Collect from the data below each line with "Hydroxydecanoyl".
--- Dataset records ---
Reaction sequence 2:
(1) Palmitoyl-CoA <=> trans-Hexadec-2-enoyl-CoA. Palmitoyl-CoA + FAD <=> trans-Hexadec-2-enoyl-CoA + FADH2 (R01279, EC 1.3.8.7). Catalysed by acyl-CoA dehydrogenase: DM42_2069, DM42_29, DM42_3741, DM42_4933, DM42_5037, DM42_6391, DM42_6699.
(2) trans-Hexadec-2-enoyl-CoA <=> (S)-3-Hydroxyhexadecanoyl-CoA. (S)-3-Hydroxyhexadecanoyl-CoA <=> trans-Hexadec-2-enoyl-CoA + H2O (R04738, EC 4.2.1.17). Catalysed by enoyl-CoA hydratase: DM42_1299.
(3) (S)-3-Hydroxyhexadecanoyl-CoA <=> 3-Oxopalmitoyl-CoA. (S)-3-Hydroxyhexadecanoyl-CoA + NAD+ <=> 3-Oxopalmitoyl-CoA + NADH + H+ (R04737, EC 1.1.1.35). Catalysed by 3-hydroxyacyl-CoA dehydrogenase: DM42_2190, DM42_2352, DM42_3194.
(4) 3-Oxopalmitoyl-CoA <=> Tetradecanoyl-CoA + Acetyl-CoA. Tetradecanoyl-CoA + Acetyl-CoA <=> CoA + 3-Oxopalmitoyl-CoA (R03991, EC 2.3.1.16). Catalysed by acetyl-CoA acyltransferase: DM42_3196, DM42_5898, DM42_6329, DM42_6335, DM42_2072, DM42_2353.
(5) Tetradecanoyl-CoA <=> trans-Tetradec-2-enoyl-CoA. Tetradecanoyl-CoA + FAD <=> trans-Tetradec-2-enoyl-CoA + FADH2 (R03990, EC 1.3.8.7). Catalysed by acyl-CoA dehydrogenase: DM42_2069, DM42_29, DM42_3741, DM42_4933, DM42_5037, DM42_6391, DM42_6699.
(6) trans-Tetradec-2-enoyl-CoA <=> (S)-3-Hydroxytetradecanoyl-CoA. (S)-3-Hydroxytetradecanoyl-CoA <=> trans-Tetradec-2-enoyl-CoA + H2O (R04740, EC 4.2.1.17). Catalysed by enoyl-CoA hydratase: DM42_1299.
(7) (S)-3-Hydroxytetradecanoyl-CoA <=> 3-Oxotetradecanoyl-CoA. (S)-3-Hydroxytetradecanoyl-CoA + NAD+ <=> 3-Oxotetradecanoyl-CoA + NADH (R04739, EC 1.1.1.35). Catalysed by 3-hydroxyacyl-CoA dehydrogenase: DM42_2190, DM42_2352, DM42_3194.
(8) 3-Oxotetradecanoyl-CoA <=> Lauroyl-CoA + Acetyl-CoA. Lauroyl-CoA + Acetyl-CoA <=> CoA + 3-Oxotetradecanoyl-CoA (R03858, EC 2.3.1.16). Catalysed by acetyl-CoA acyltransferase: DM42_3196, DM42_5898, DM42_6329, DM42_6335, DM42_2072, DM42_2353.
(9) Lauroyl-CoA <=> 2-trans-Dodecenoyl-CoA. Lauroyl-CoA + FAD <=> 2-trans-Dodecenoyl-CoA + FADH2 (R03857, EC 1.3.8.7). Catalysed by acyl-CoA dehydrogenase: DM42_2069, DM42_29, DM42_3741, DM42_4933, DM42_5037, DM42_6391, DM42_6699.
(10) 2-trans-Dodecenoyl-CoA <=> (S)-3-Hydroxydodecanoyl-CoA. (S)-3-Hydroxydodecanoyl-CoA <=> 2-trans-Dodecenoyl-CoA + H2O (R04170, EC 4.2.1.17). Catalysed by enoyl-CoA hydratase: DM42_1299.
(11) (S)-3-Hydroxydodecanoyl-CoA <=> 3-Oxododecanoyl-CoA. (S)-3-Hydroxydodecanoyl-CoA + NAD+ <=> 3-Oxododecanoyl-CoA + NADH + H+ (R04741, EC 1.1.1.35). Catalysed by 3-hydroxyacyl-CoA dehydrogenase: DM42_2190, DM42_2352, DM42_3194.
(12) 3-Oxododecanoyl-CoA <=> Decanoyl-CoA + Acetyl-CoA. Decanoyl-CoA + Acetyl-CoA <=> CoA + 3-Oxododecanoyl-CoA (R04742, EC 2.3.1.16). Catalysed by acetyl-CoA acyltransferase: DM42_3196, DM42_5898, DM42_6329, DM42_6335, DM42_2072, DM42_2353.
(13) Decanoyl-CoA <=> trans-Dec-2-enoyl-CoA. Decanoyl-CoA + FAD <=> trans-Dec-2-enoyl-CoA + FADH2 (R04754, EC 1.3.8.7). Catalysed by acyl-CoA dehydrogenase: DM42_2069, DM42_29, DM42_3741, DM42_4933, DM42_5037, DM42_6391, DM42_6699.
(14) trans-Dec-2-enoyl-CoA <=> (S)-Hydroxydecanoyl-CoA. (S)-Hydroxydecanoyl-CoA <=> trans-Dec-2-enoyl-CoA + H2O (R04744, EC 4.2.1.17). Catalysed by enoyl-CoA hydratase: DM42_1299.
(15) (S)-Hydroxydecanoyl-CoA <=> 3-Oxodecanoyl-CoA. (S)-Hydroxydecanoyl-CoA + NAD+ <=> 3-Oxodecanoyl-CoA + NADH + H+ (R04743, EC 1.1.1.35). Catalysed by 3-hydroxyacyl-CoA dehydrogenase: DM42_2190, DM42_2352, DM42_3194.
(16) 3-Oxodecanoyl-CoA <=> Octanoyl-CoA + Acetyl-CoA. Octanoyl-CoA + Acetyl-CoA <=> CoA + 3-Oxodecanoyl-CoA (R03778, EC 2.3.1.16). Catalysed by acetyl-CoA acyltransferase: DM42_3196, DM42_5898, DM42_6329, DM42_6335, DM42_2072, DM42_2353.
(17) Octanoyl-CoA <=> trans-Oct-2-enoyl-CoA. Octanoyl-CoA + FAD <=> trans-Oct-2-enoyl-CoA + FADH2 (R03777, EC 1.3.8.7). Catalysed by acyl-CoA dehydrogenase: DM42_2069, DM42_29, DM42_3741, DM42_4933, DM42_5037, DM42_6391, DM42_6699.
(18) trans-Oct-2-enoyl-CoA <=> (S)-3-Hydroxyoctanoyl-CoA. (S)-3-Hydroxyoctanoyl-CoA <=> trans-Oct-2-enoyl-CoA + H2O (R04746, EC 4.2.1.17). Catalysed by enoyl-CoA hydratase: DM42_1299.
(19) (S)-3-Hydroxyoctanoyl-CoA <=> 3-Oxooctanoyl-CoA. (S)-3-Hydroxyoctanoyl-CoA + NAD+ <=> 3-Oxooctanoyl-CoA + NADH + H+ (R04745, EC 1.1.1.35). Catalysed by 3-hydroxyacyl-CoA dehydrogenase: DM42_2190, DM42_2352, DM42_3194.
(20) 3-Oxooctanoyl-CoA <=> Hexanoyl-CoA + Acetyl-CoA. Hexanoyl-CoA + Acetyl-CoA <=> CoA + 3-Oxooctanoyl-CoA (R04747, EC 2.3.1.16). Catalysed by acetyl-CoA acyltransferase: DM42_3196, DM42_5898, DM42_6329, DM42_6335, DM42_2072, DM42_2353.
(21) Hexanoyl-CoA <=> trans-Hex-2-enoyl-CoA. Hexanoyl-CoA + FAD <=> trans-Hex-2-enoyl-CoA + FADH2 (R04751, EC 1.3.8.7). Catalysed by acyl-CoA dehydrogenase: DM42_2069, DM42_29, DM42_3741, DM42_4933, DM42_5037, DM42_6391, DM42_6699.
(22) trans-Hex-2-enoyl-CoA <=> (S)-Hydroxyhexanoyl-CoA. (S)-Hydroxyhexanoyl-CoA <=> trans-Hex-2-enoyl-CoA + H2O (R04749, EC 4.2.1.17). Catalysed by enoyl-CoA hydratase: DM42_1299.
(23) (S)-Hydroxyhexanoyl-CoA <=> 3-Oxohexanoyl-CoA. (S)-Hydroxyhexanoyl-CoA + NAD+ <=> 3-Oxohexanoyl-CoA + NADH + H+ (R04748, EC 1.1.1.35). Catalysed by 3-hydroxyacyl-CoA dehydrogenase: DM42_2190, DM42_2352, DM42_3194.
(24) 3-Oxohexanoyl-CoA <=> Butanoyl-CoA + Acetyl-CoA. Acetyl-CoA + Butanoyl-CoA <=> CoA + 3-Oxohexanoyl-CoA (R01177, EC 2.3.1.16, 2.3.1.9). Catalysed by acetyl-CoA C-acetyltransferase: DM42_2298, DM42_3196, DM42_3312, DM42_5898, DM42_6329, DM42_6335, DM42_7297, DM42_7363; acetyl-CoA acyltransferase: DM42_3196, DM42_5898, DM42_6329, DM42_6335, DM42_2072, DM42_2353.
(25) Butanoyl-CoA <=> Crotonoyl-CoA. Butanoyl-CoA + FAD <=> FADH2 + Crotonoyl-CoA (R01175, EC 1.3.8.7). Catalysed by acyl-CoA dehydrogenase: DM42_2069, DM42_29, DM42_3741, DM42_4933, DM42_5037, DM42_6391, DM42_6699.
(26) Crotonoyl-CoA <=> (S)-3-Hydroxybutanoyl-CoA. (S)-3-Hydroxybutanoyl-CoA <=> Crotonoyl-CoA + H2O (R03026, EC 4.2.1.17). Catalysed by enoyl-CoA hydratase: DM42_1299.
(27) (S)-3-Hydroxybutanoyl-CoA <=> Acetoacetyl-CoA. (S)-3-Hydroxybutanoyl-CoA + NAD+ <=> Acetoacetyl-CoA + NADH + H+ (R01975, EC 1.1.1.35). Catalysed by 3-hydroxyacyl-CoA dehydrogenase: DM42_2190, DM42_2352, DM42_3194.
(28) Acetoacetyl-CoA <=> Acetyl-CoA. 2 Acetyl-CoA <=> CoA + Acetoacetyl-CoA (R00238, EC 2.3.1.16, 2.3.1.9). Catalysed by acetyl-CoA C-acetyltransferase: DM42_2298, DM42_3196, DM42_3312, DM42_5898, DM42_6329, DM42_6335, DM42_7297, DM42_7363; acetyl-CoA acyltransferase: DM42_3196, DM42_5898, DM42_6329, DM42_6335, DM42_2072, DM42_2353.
---
--- Dataset records ---
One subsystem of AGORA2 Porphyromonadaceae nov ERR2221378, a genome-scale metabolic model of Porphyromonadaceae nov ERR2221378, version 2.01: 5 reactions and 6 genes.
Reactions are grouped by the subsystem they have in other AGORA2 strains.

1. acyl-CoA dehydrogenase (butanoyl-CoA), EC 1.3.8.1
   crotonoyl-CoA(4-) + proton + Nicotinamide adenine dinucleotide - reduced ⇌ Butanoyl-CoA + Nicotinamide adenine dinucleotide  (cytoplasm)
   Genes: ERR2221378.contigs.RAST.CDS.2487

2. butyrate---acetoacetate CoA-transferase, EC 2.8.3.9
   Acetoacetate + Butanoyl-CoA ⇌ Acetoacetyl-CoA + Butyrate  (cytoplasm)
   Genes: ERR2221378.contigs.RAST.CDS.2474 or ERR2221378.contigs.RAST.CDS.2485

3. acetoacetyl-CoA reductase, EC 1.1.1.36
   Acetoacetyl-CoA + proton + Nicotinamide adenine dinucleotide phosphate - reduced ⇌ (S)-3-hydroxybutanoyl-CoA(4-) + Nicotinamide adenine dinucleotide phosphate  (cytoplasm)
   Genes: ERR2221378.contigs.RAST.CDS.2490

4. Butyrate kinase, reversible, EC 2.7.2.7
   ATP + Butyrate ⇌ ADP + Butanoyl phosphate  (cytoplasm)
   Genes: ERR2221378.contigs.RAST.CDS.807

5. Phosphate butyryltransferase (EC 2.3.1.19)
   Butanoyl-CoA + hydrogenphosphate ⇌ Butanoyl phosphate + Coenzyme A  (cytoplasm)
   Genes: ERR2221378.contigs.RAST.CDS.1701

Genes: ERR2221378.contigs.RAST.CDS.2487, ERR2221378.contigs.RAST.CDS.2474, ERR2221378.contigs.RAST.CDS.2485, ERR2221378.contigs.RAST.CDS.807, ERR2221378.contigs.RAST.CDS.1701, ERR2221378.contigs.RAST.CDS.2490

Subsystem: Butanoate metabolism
---
* [Reply]:
(14) trans-Dec-2-enoyl-CoA <=> (S)-Hydroxydecanoyl-CoA. (S)-Hydroxydecanoyl-CoA <=> trans-Dec-2-enoyl-CoA + H2O (R04744, EC 4.2.1.17). Catalysed by enoyl-CoA hydratase: DM42_1299.
(15) (S)-Hydroxydecanoyl-CoA <=> 3-Oxodecanoyl-CoA. (S)-Hydroxydecanoyl-CoA + NAD+ <=> 3-Oxodecanoyl-CoA + NADH + H+ (R04743, EC 1.1.1.35). Catalysed by 3-hydroxyacyl-CoA dehydrogenase: DM42_2190, DM42_2352, DM42_3194.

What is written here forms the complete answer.